Don't forget to check out our Australia vs. South Africa match preview, part of Round 3 of the 2013 Rugby Championship!
One of the surprises of this year’s Rugby Championship has been just how strong the New Zealand side have been. That might sound like an odd thing to say about the current world champions, but the perception before this tournament was that the significantly younger Australian and South African squads would be more than a match for Steve Hansen’s team.
That hasn’t proved to be the case at all. The All Blacks were rampant in their opening game in Australia, taking advantage of some poor defending to run in score after score. They then had the better of a lower scoring game in the return fixture the following week. Now they have a visit from Argentina to deal with.
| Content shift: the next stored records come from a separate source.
Biosynthesis of cofactors - Limosilactobacillus allomucosae
KEGG pathway lalo01240
Organism: Limosilactobacillus allomucosae (Prokaryotes > Bacteria > Bacilli > Limosilactobacillus)
Only part of this genome's gene assignments is listed here.
Class: Pathway map

Coenzyme A biosynthesis, pantothenate => CoA (module M00120, complete in this genome)
1. Pantothenate => D-4'-Phosphopantothenate. ATP + Pantothenate <=> ADP + D-4'-Phosphopantothenate (R03018, EC 2.7.1.33). Catalysed by type I pantothenate kinase: coaA (ABC765_10185).
2. D-4'-Phosphopantothenate => (R)-4'-Phosphopantothenoyl-L-cysteine. Reaction R04230 or R04231. No gene of this genome is placed on this step.
3. (R)-4'-Phosphopantothenoyl-L-cysteine => Pantetheine 4'-phosphate. Reaction R03269. No gene of this genome is placed on this step.
4. Pantetheine 4'-phosphate => Dephospho-CoA. ATP + Pantetheine 4'-phosphate <=> Diphosphate + Dephospho-CoA (R03035, EC 2.7.7.3). Catalysed by pantetheine-phosphate adenylyltransferase: coaD (ABC765_03255).
5. Dephospho-CoA => CoA. ATP + Dephospho-CoA <=> ADP + CoA (R00130, EC 2.7.1.24). Catalysed by dephospho-CoA kinase: coaE (ABC765_08010).

Adenine ribonucleotide biosynthesis, IMP => ADP,ATP (module M00049, complete in this genome)
1. IMP => N6-(1,2-Dicarboxyethyl)-AMP. Reaction R01135. No gene of this genome is placed on this step.
2. N6-(1,2-Dicarboxyethyl)-AMP => AMP. N6-(1,2-Dicarboxyethyl)-AMP <=> Fumarate + AMP (R01083, EC 4.3.2.2). Catalysed by adenylosuccinate lyase: purB (ABC765_00610).
3. AMP => ADP. Reaction R00127 or R00333. No gene of this genome is placed on this step.
4. ADP => ATP. ATP + NDP <=> ADP + Nucleoside triphosphate (R00331, EC 2.7.4.6). Catalysed by nucleoside-diphosphate kinase: ndk (ABC765_05520).

Pimeloyl-ACP biosynthesis, BioC-BioH pathway, malonyl-ACP => pimeloyl-ACP (module M00572, partly present)
1. Malonyl-[acyl-carrier protein] => Malonyl-[acp] methyl ester. Reaction R09543. No gene of this genome is placed on this step.
2. Malonyl-[acp] methyl ester => 3-Ketoglutaryl-[acp] methyl ester. Malonyl-[acp] methyl ester + Malonyl-[acyl-carrier protein] <=> 3-Ketoglutaryl-[acp] methyl ester + CO2 + Acyl-carrier protein (R10115, EC 2.3.1.179). Catalysed by 3-oxoacyl-[acyl-carrier-protein] synthase II: fabF (ABC765_01495).
3. 3-Ketoglutaryl-[acp] methyl ester => 3-Hydroxyglutaryl-[acp] methyl ester. 3-Ketoglutaryl-[acp] methyl ester + NADPH + H+ <=> 3-Hydroxyglutaryl-[acp] methyl ester + NADP+ (R10116, EC 1.1.1.100). Catalysed by 3-oxoacyl-[acyl-carrier protein] reductase: fabG (ABC765_01490).
4. 3-Hydroxyglutaryl-[acp] methyl ester => Enoylglutaryl-[acp] methyl ester. 3-Hydroxyglutaryl-[acp] methyl ester <=> Enoylglutaryl-[acp] methyl ester + H2O (R10117, EC 4.2.1.59). Catalysed by 3-hydroxyacyl-[acyl-carrier-protein] dehydratase: fabZ (ABC765_01465), fabZ (ABC765_01505).
5. Enoylglutaryl-[acp] methyl ester => Glutaryl-[acp] methyl ester. Enoylglutaryl-[acp] methyl ester + NADPH + H+ <=> Glutaryl-[acp] methyl ester + NADP+ (R10118, EC 1.3.1.10). Catalysed by enoyl-[acyl-carrier protein] reductase I: fabI (ABC765_01525).
6. Glutaryl-[acp] methyl ester => 3-Ketopimeloyl-[acp] methyl ester. Glutaryl-[acp] methyl ester + Malonyl-[acyl-carrier protein] <=> 3-Ketopimeloyl-[acp] methyl ester + CO2 + Acyl-carrier protein (R10119, EC 2.3.1.179). Catalysed by 3-oxoacyl-[acyl-carrier-protein] synthase II: fabF.
7. 3-Ketopimeloyl-[acp] methyl ester => 3-Hydroxypimeloyl-[acp] methyl ester. 3-Ketopimeloyl-[acp] methyl ester + NADPH + H+ <=> 3-Hydroxypimeloyl-[acp] methyl ester + NADP+ (R10120, EC 1.1.1.100). Catalysed by 3-oxoacyl-[acyl-carrier protein] reductase: fabG.
8. 3-Hydroxypimeloyl-[acp] methyl ester => Enoylpimeloyl-[acp] methyl ester. 3-Hydroxypimeloyl-[acp] methyl ester <=> Enoylpimeloyl-[acp] methyl ester + H2O (R10121, EC 4.2.1.59). Catalysed by 3-hydroxyacyl-[acyl-carrier-protein] dehydratase: fabZ.
9. Enoylpimeloyl-[acp] methyl ester => Pimeloyl-[acyl-carrier protein] methyl ester. Enoylpimeloyl-[acp] methyl ester + NADPH + H+ <=> Pimeloyl-[acyl-carrier protein] methyl ester + NADP+ (R10122, EC 1.3.1.10). Catalysed by enoyl-[acyl-carrier protein] reductase I: fabI.
10. Pimeloyl-[acyl-carrier protein] methyl ester => Pimeloyl-[acyl-carrier protein]. Reaction R09725. No gene of this genome is placed on this step.

Pyrimidine ribonucleotide biosynthesis, UMP => UDP/UTP,CDP/CTP (module M00052, partly present)
1. UMP <=> UDP. ATP + UMP <=> ADP + UDP (R00158, EC 2.7.4.22). Catalysed by uridylate kinase: pyrH (ABC765_03820).
2. UDP <=> UTP. ATP + UDP <=> ADP + UTP (R00156, EC 2.7.4.6). Catalysed by nucleoside-diphosphate kinase: ndk.
3. UTP => CTP. Reaction R00571 or R00573. No gene of this genome is placed on this step.
4. CTP <=> CDP. ATP + CDP <=> ADP + CTP (R00570, EC 2.7.4.6). Catalysed by nucleoside-diphosphate kinase: ndk.

Further reactions
L-Glutamate => L-Glutamyl-tRNA(Glu). tRNA(Glu) + L-Glutamate + ATP <=> L-Glutamyl-tRNA(Glu) + Diphosphate + AMP (R05578, EC 6.1.1.24). Catalysed by nondiscriminating glutamyl-tRNA synthetase: gltX (ABC765_01260).
Protoporphyrin => Heme. Protoporphyrin + Fe2+ <=> Heme + 2 H+ (R00310, EC 4.98.1.1). Catalysed by protoporphyrin/coproporphyrin ferrochelatase: hemH (ABC765_10515).
GTP => 2,5-Diamino-6-(5-phospho-D-ribosylamino)pyrimidin-4(3H)-one. GTP + 4 H2O <=> Formate + 2,5-Diamino-6-(5-phospho-D-ribosylamino)pyrimidin-4(3H)-one + 2 Orthophosphate (R00425, EC 3.5.4.25). Catalysed by 3,4-dihydroxy 2-butanone 4-phosphate synthase / GTP cyclohydrolase II: ribB (ABC765_07260).
D-Ribulose 5-phosphate => L-3,4-Dihydroxybutan-2-one 4-phosphate. D-Ribulose 5-phosphate <=> L-3,4-Dihydroxybutan-2-one 4-phosphate + Formate (R07281, EC 4.1.99.12). Catalysed by 3,4-dihydroxy 2-butanone 4-phosphate synthase / GTP cyclohydrolase II: ribB.
Adenylyl-[sulfur-carrier protein] => Thiocarboxy-[sulfur-carrier protein]. [Enzyme]-S-sulfanylcysteine + Adenylyl-[sulfur-carrier protein] + Reduced acceptor <=> AMP + Thiocarboxy-[sulfur-carrier protein] + [Enzyme]-cysteine + Acceptor (R07461, EC 2.8.1.4). Catalysed by tRNA uracil 4-sulfurtransferase: thiI (ABC765_02535).
4-Amino-2-methyl-5-(phosphooxymethyl)pyrimidine => 4-Amino-5-hydroxymethyl-2-methylpyrimidine diphosphate. ATP + 4-Amino-2-methyl-5-(phosphooxymethyl)pyrimidine <=> ADP + 4-Amino-5-hydroxymethyl-2-methylpyrimidine diphosphate (R04509, EC 2.7.4.7). Catalysed by hydroxymethylpyrimidine/phosphomethylpyrimidine kinase: thiD (ABC765_06340).
4-Amino-5-hydroxymethyl-2-methylpyrimidine diphosphate + 2-(2-Carboxy-4-methylthiazol-5-yl)ethyl phosphate => Thiamin monophosphate. 4-Amino-5-hydroxymethyl-2-methylpyrimidine diphosphate + 2-(2-Carboxy-4-methylthiazol-5-yl)ethyl phosphate <=> Thiamin monophosphate + Diphosphate + CO2 (R10712, EC 2.5.1.3). Catalysed by thiamine-phosphate pyrophosphorylase: thiE (ABC765_06345).
Coproporphyrin III => Fe-coproporphyrin III. Fe-coproporphyrin III + 2 H+ <=> Coproporphyrin III + Fe2+ (R11329, EC 4.99.1.9). Catalysed by protoporphyrin/coproporphyrin ferrochelatase: hemH.
Quinolinate => Nicotinate D-ribonucleotide. Nicotinate D-ribonucleotide + Diphosphate + CO2 <=> Quinolinate + 5-Phospho-alpha-D-ribose 1-diphosphate (R03348, EC 2.4.2.19). Catalysed by nicotinate-nucleotide pyrophosphorylase (carboxylating): nadC (ABC765_05670).
Deamino-NAD+ => NAD+. ATP + Deamino-NAD+ + Ammonia <=> AMP + Diphosphate + NAD+ (R00189, EC 6.3.1.5). Catalysed by NAD+ synthase: nadE (ABC765_01175).
D-Fructose 6-phosphate => D-Mannose 6-phosphate. D-Mannose 6-phosphate <=> D-Fructose 6-phosphate (R00772, EC 5.3.1.8). Catalysed by mannose-6-phosphate isomerase: manA (ABC765_05425).
7,8-Dihydroneopterin => 6-(Hydroxymethyl)-7,8-dihydropterin. 7,8-Dihydroneopterin <=> Glycolaldehyde + 6-(Hydroxymethyl)-7,8-dihydropterin (R03504, EC 4.1.2.25). Catalysed by 7,8-dihydroneopterin aldolase/epimerase/oxygenase: folB (ABC765_08190).
6-(Hydroxymethyl)-7,8-dihydropterin => Dihydropteroate. 6-(Hydroxymethyl)-7,8-dihydropterin + 4-Aminobenzoate <=> Dihydropteroate + H2O (R03066, EC 2.5.1.15). Catalysed by dihydropteroate synthase: folP (ABC765_08165).
6-Hydroxymethyl-7,8-dihydropterin diphosphate => Dihydropteroate. 6-Hydroxymethyl-7,8-dihydropterin diphosphate + 4-Aminobenzoate <=> Diphosphate + Dihydropteroate (R03067, EC 2.5.1.15). Catalysed by dihydropteroate synthase: folP.
D-Glucose 1-phosphate => UDP-glucose. UTP + D-Glucose 1-phosphate <=> Diphosphate + UDP-glucose (R00289, EC 2.7.7.9). Catalysed by UTP--glucose-1-phosphate uridylyltransferase: galU (ABC765_01660).
2-Oxo-3-hydroxy-4-phosphobutanoate <=> O-Phospho-4-hydroxy-L-threonine. O-Phospho-4-hydroxy-L-threonine + 2-Oxoglutarate <=> 2-Oxo-3-hydroxy-4-phosphobutanoate + L-Glutamate (R05085, EC 2.6.1.52). Catalysed by phosphoserine aminotransferase: serC (ABC765_03700).
Thiamine => Thiamin diphosphate. ATP + Thiamine <=> AMP + Thiamin diphosphate (R00619, EC 2.7.6.2). Catalysed by thiamine pyrophosphokinase: ABC765_07525.
Orotate + 5-Phospho-alpha-D-ribose 1-diphosphate => Orotidine 5'-phosphate. Orotidine 5'-phosphate + Diphosphate <=> Orotate + 5-Phospho-alpha-D-ribose 1-diphosphate (R01870, EC 2.4.2.10). Catalysed by orotate phosphoribosyltransferase: pyrE (ABC765_00210).
Orotidine 5'-phosphate => UMP. Orotidine 5'-phosphate <=> UMP + CO2 (R00965, EC 4.1.1.23). Catalysed by orotidine-5'-phosphate decarboxylase: pyrF (ABC765_00205).
L-Glutamate => gamma-L-Glutamyl-L-cysteine. ATP + L-Glutamate + L-Cysteine <=> ADP + Orthophosphate + gamma-L-Glutamyl-L-cysteine (R00894, EC 6.3.2.2). Catalysed by glutamate---cysteine ligase: ABC765_05870.
GTP => 7,8-Dihydroneopterin 3'-triphosphate. GTP + H2O <=> 7,8-Dihydroneopterin 3'-triphosphate + Formate (R00424, EC 3.5.4.16). Catalysed by GTP cyclohydrolase IA: folE (ABC765_08180).
4-Methyl-5-(2-phosphooxyethyl)thiazole + 4-Amino-5-hydroxymethyl-2-methylpyrimidine diphosphate => Thiamin monophosphate. 4-Amino-5-hydroxymethyl-2-methylpyrimidine diphosphate + 4-Methyl-5-(2-phosphooxyethyl)thiazole <=> Diphosphate + Thiamin monophosphate (R03223, EC 2.5.1.3). Catalysed by thiamine-phosphate pyrophosphorylase: thiE.
4-Amino-5-hydroxymethyl-2-methylpyrimidine => 4-Amino-2-methyl-5-(phosphooxymethyl)pyrimidine. ATP + 4-Amino-5-hydroxymethyl-2-methylpyrimidine <=> ADP + 4-Amino-2-methyl-5-(phosphooxymethyl)pyrimidine (R03471, EC 2.7.1.49). Catalysed by hydroxymethylpyrimidine/phosphomethylpyrimidine kinase: thiD.
5-(2-Hydroxyethyl)-4-methylthiazole => 4-Methyl-5-(2-phosphooxyethyl)thiazole. ATP + 5-(2-Hydroxyethyl)-4-methylthiazole <=> ADP + 4-Methyl-5-(2-phosphooxyethyl)thiazole (R04448, EC 2.7.1.50). Catalysed by hydroxyethylthiazole kinase: thiM (ABC765_06335).
Enzyme N6-(dihydrolipoyl)lysine <=> Enzyme N6-(lipoyl)lysine. Enzyme N6-(dihydrolipoyl)lysine + NAD+ <=> Enzyme N6-(lipoyl)lysine + NADH + H+ (R07618, EC 1.8.1.4). Catalysed by dihydrolipoyl dehydrogenase: lpdA (ABC765_06070).
L-Methionine => S-Adenosyl-L-methionine. Orthophosphate + Diphosphate + S-Adenosyl-L-methionine <=> ATP + L-Methionine + H2O (R00177, EC 2.5.1.6). Catalysed by S-adenosylmethionine synthetase: metK (ABC765_08665).
Octanoic acid => [Lipoyl-carrier protein E2]-N6-octanoyl-L-lysine. ATP + Octanoic acid + Lipoyl-carrier protein E2 <=> [Lipoyl-carrier protein E2]-N6-octanoyl-L-lysine + AMP + Diphosphate (R12429, EC 6.3.1.20). Catalysed by lipoate---protein ligase: ABC765_06065.

Other genes on the map
folK (ABC765_08185): 2-amino-4-hydroxy-6-hydroxymethyldihydropteridine diphosphokinase [K00950; EC 2.7.6.3]

Modules complete in this genome
Adenine ribonucleotide biosynthesis, IMP => ADP,ATP (M00049)
Coenzyme A biosynthesis, pantothenate => CoA (M00120)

The Pumas are demonstrably the weakest team in the competition this year. In one respect that is not unexpected. It took Italy many years to adjust to the rigors of the Six Nations and this, the southern hemisphere version of that contest, is if anything an even tougher prospect. However, Argentina are routinely regarded as one of the best dozen sides in the world and sides that good shouldn’t be shipping 95 points over two games against South Africa.
The fear for the Argentines is that this game will turn out to be something of a non-contest. The markets certainly think that it is, with Betfair going as long as 43/1 on their chances of victory. New Zealand, meanwhile, are as short as 1/66. These are extraordinary odds for a two team contest, and yet it is hard to say that they are skewed, at least not on the basis of the two sides’ form thus far.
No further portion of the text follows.